Whether or not it was Zakaria’s intention, the interview helped me to refine my own disappointment with Obama. While there were several new insights, it struck me that most of the take-away points were reiterating a message that Obama has delivered many times. This is the message enumerating the significant achievements that have taken place under his Administration, which seems to imply that the strategy for his campaign will be based on broadcasting those achievements early and often until the voters finally go to the polls.
In other words Obama plans to succeed by getting as many voters as possible to “look at the record.” Personally, I think this is a perfectly valid approach to argumentation. I invoked it myself back in the days when it seemed as if Sarah Palin would be the rising star of the American political scene. In doing so, however, I noted the irony that this particular turn of phrase can be traced back to Al Smith, whom I described as “a failed Democratic Presidential candidate.” Thus, I am both surprised and concerned that Zakaria’s own sense of history did not allow him to pick up on the historical echoes behind Obama’s argumentation and use those echoes as ground for questioning the President’s electoral strategy.
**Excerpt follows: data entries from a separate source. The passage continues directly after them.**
A lipid-related gene of Macaca mulatta (LIPID MAPS Proteome Database).

EC Number: 2.3.1.181
Catalytic Activity: Octanoyl-[acyl-carrier-protein] + protein = protein N(6)-(octanoyl)lysine + [acyl-carrier-protein].
Function: Catalyzes the transfer of endogenously produced octanoic acid from octanoyl-acyl-carrier-protein onto the lipoyl domains of lipoate-dependent enzymes. Lipoyl-ACP can also act as a substrate although octanoyl-ACP is likely to be the physiological substrate.
Pathway: Protein modification; protein lipoylation via endogenous pathway; protein N(6)-(lipoyl)lysine from octanoyl-[acyl-carrier- protein]: step 1/2.
Similarity: Belongs to the LipB family.
Subcellular Location: Mitochondrion
KEGG pathways: Lipoic acid metabolism; Metabolic pathways
GO function: lipoyl(octanoyl) transferase activity (IEA); octanoyltransferase activity (IEA)
GO process: cellular protein modification process (IEA); lipoate biosynthetic process (IEA)
GO component: mitochondrion (IEA)
Domains: Biotin/lipoate A/B protein ligase; Octanoyltransferase

This is LIPT2, lipoyl(octanoyl) transferase 2 (putative) (Macaca mulatta).
Reaction: dCMP + ATP = ADP + dCDP
Mass and charge balanced.

The same reaction in each source database:
- BiGG: ADP C10H12N5O10P2 + DCDP C9H12N3O10P2 = ATP C10H12N5O13P3 + DCMP C9H12N3O7P
- KEGG: ATP + dCMP <=> ADP + dCDP
- MetaCyc: ATP + dCMP => ADP + dCDP
- Rhea: dCMP + ATP = dCDP + ADP
- SABIO-RK: ATP + dCMP = ADP + dCDP
- ModelSEED: ATP + H+ + dCMP = ADP + dCDP
- VMH: ATP + dCMP => ADP + dCDP
- VMH: ATP + dCMP => dCDP + ADP

Names: Cytidylate kinase (dCMP); Cytidylate kinase (dCMP),mitochondrial; Cytidylate kinase (dCMP),nuclear; ATP:dCMP phosphotransferase; (d)CMP kinase; ATP:(d)CMP phosphotransferase; Cytidylate kinase; Deoxycytidylate kinase; R01665; cytidine monophosphate kinase; cytidylate kinase (dCMP); dCMP kinase; dcmp kinase; deoxycytidine monophosphokinase; deoxycytidylate kinase; prokaryotic cytidylate kinase; RXN-7913.d; (deoxy)nucleoside-phosphate kinase; UMP/CMP kinase
EC numbers: 2.7.4.13 ((deoxy)nucleoside-phosphate kinase); 2.7.4.14 (UMP/CMP kinase); 2.7.4.25 ((d)CMP kinase)
Source identifiers: BiGG CYTK2, BiGG CYTK2m, BiGG CYTK2n, KEGG R01665, MetaCyc RXN-7913, Rhea 25094, SABIO-RK 84, ModelSEED rxn01219, ModelSEED rxn28376, VMH CYTK2, VMH CYTK2n
MetaNetX MNXR97053
MNXR102489: Peptidyl-L-lysine exchange

Reaction: Peptidyl-L-lysine (MNXM12612) [side 1] = Peptidyl-L-lysine (MNXM12612) [side 2]
Mass and charge balanced. Transport between compartments.
Compounds:
- Peptidyl-L-lysine (MNXM12612; biggM:peplys), C7H13N3O2*2, charge 0, SMILES [*]NC(=O)[C@H](CCCCN)NC([*])=O

The same reaction in each source database:
- BiGG EX_peplys_e (Peptidyl-L-lysine exchange): Peptidyl-L-lysine [model boundary] = Peptidyl-L-lysine [extracellular]
- BiGG HMR_8023 (HMR 8023): Peptidyl-L-lysine [extracellular] = Peptidyl-L-lysine [cytosol]
- BiGG PEPLYStn (Peptide (lysine) nuclear transport via diffusion): Peptidyl-L-lysine [nucleus] = Peptidyl-L-lysine [extracellular]
MNXR133044: aldehyde dehydrogenase (NAD(+))

Reaction: NADH (MNXM10) + H(+) (MNXM1) + 6-dimethylamino-2-naphthoic acid (MNXM38668) = 6-(dimethylamino)-2-naphthaldehyde (MNXM166609) + NAD(+) (MNXM8) + H2O (WATER)
Mass and charge balanced.
EC numbers: 1.2.1.3 (aldehyde dehydrogenase (NAD(+)))

The same reaction in each source database:
- SABIO-RK 6906: NAD+ + H2O + 6-(dimethylamino)-2-naphthaldehyde = NADH + H+ + 6-(dimethylamino)-2-naphthoate
# Arv1, ARV1 homolog (S. cerevisiae) (Rattus norvegicus)

Lipid-related gene in the LIPID MAPS Proteome Database (LMP013086). Gene ID 292097. UniProt D3ZTJ1.

Synonyms: RGD1310264;
Alternate names: protein ARV1;
Map Location: 19q12
GO process: bile acid metabolic process (IEA); cholesterol transport (IEA); regulation of cholesterol metabolic process (IEA)
Domains: Arv1 protein
Inhibition of Viral RNA-Dependent RNA Polymerases by Nucleoside Inhibitors: An Illustration of the Unity and Diversity of Mechanisms
Inhibition of Viral RNA-Dependent RNA Polymerases by Nucleoside Inhibitors: An Illustration of the Unity and Diversity of Mechanisms. Sailen Barik. Int J Mol Sci. 2022 Oct;23(20):12649. PMC9604226, F4

Metabolic activation of sofosbuvir (GS-331077) through the intermediate nucleoside form. The steps are shown only briefly, as they are very similar to those for remdesivir, shown earlier (). The final triphosphate form mimics UTP and is recognized by RdRP to be incorporated in the product RNA in place of U, which results in transcription termination [,]. The corresponding CTP analog (triphosphate from PSI-6130), discussed below (), is also generated essentially by the same pathway [].
Prkce, protein kinase C, epsilon (Rattus norvegicus)
====================================================

Lipid-related gene in the LIPID MAPS Proteome Database (LMP012581). Gene ID 29340. UniProt P09216.

Synonyms: Pkce;
Map Location: 6q12
EC Number: 2.7.11.13
Summary: has phospholipid and diacylglycerol-dependent activity; plays a role in ouabain induced Na+/K+-ATPase mediated signal transduction in cardiac myocytes [RGD, Feb 2006]
Catalytic Activity: ATP + a protein = ADP + a phosphoprotein.
Enzyme Regulation: Novel PKCs (PRKCD, PRKCE, PRKCH and PRKCQ) are calcium-insensitive, but activated by diacylglycerol (DAG) and phosphatidylserine. Three specific sites; Thr-566 (activation loop of the kinase domain), Thr-710 (turn motif) and Ser-729 (hydrophobic region), need to be phosphorylated for its full activation.
Function: Calcium-independent, phospholipid- and diacylglycerol (DAG)-dependent serine/threonine-protein kinase that plays essential roles in the regulation of multiple cellular processes linked to cytoskeletal proteins, such as cell adhesion, motility, migration and cell cycle, functions in neuron growth and ion channel regulation, and is involved in immune response, cancer cell invasion and regulation of apoptosis. Mediates cell adhesion to the extracellular matrix via integrin-dependent signaling, by mediating angiotensin-2-induced activation of integrin beta-1 (ITGB1) in cardiac fibroblasts. Phosphorylates MARCKS, which phosphorylates and activates PTK2/FAK, leading to the spread of cardiomyocytes. Involved in the control of the directional transport of ITGB1 in mesenchymal cells by phosphorylating vimentin (VIM), an intermediate filament (IF) protein. In epithelial cells, associates with and phosphorylates keratin-8 (KRT8), which induces targeting of desmoplakin at desmosomes and regulates cell-cell contact. Phosphorylates IQGAP1, which binds to CDC42, mediating epithelial cell-cell detachment prior to migration. During cytokinesis, forms a complex with YWHAB, which is crucial for daughter cell separation, and facilitates abscission by a mechanism which may implicate the regulation of RHOA. In cardiac myocytes, regulates myofilament function and excitation coupling at the Z-lines, where it is indirectly associated with F-actin via interaction with COPB1. During endothelin-induced cardiomyocyte hypertrophy, mediates activation of PTK2/FAK, which is critical for cardiomyocyte survival and regulation of sarcomere length. Plays a role in the pathogenesis of dilated cardiomyopathy via persistent phosphorylation of troponin I (TNNI3). Involved in nerve growth factor (NFG)-induced neurite outgrowth and neuron morphological change independently of its kinase activity, by inhibition of RHOA pathway, activation of CDC42 and cytoskeletal rearrangement. May be involved in presynaptic facilitation by mediating phorbol ester-induced synaptic potentiation. Phosphorylates gamma-aminobutyric acid receptor subunit gamma-2 (GABRG2), which reduces the response of GABA receptors to ethanol and benzodiazepines and may mediate acute tolerance to the intoxicating effects of ethanol. Upon PMA treatment, phosphorylates the capsaicin- and heat-activated cation channel TRPV1, which is required for bradykinin-induced sensitization of the heat response in nociceptive neurons. Is able to form a complex with PDLIM5 and N-type calcium channel, and may enhance channel activities and potentiates fast synaptic transmission by phosphorylating the pore-forming alpha subunit CACNA1B (CaV2.2). Downstream of TLR4, plays an important role in the lipopolysaccharide (LPS)-induced immune response by phosphorylating and activating TICAM2/TRAM, which in turn activates the transcription factor IRF3 and subsequent cytokines production. In differentiating erythroid progenitors, is regulated by EPO and controls the protection against the TNFSF10/TRAIL- mediated apoptosis, via BCL2. May be involved in the regulation of the insulin-induced phosphorylation and activation of AKT1. {ECO:0000269 PubMed:11278835, ECO:0000269 PubMed:12665800, ECO:0000269 PubMed:17157309}.
Ptm: Phosphorylation on Thr-566 by PDPK1 triggers autophosphorylation on Ser-729. Phosphorylation in the hinge domain at Ser-350 by MAPK11 or MAPK14, Ser-346 by GSK3B and Ser- 368 by autophosphorylation is required for interaction with YWHAB (By similarity)
Similarity: Belongs to the protein kinase superfamily. AGC Ser/Thr protein kinase family. PKC subfamily
Similarity: Contains 1 AGC-kinase C-terminal domain
Similarity: Contains 1 C2 domain. {ECO:0000255 PROSITE- ProRule:PRU00041}.
Similarity: Contains 1 protein kinase domain
Similarity: Contains 2 phorbol-ester/DAG-type zinc fingers
Subcellular Location: Cytoplasm . Cytoplasm, cytoskeleton {ECO:0000250}. Cell membrane . Cytoplasm, perinuclear region . Nucleus . Note=Translocated to plasma membrane in epithelial cells stimulated by HGF. Associated with the Golgi at the perinuclear site in pre-passage fibroblasts. In passaging cells, translocated to the cell periphery. Translocated to the nucleus in PMA-treated cells (By similarity)
Subunit: Interacts with DGKQ, STAT3 and YWHAB (By similarity). Forms a ternary complex with TRIM63 and GN2BL1. Can form a complex with PDLIM5 and N-type calcium channel. Interacts with COPB1. {ECO:0000250, ECO:0000269 PubMed:12665800, ECO:0000269 PubMed:15596539, ECO:0000269 PubMed:9360998}.
KEGG pathways: cGMP-PKG signaling pathway; Fc epsilon RI signaling pathway; Fc gamma R-mediated phagocytosis; Inflammatory mediator regulation of TRP channels; MicroRNAs in cancer; Tight junction; Type II diabetes mellitus; Vascular smooth muscle contraction
GO function: actin monomer binding (ISS); ATP binding (IEA); calcium-independent protein kinase C activity (IEA); metal ion binding (IEA); protein kinase binding (IPI); receptor binding (IPI); SH3 domain binding (IPI)
GO process: cell adhesion (IEA); cell cycle (IEA); cell division (IEA); intracellular signal transduction (IDA); lipopolysaccharide-mediated signaling pathway (ISS); negative regulation of apoptotic process (IMP); negative regulation of mitochondrial calcium ion concentration (IMP); negative regulation of mitochondrial membrane potential (IMP); negative regulation of release of sequestered calcium ion into cytosol (IMP); positive regulation of actin filament polymerization (ISS); positive regulation of cytokinesis (ISS); positive regulation of epithelial cell migration (ISS); positive regulation of fibroblast migration (ISS); positive regulation of wound healing (ISS); TRAM-dependent toll-like receptor 4 signaling pathway (ISS)
GO component: cell periphery (ISS); cytoskeleton (IEA); cytosol (IDA); Golgi membrane (IDA); nucleus (IEA); perinuclear region of cytoplasm (ISS); plasma membrane (IDA)
Domains: AGC-kinase, C-terminal; C2 domain; Diacylglycerol/phorbol-ester binding; Protein kinase C, delta/epsilon/eta/theta types; Protein kinase C, epsilon; Protein kinase C-like, phorbol ester/diacylglycerol-binding domain; Protein kinase domain; Protein kinase, ATP binding site; Protein kinase, C-terminal; Protein kinase-like domain; Serine/threonine-protein kinase, active site; Serine/threonine/dual specificity protein kinase, catalytic domain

Probably the most important political event since that interview appeared was yesterday’s primary in South Carolina. Because the primary results thus far have been so mixed, it is hard to tell how significant this latest source of data will turn out to be. Nevertheless, it provides a context for Obama’s strategy that probably deserves more than passing consideration.
When considered as an academic, Newt Gingrich appears as a man with a solid command of history on a global scale. However, Newt-the-academic is not running for office; and Newt-the-politician knows full well that he is campaigning to a culture that almost prides itself in its disregard of history. For Newt-the-politician, history is, at best, a trigger for what he seems to do best, which is making up stories based more on how compelling the narrative is, rather than whether or not the details are consistent with reality. (Ingrid Rowland would probably suggest that he has the makings of the perfect Roman politician.) South Carolina seems to have presented us with a sector of the electorate that is swayed by such stories more than anything else, particularly when the storyteller can apply his craft to attacking the media. (His tirade at the final debate had all the earmarks of Richard Nixon’s “Checkers” strategy; but how many people in the audience know what that strategy is?)
The lesson from South Carolina to Obama may thus be that, however admirable “the record” may be, he had better have a “Plan B” when the polls begin to suggest that a tally of significant achievements does not constitute grounds for reelection.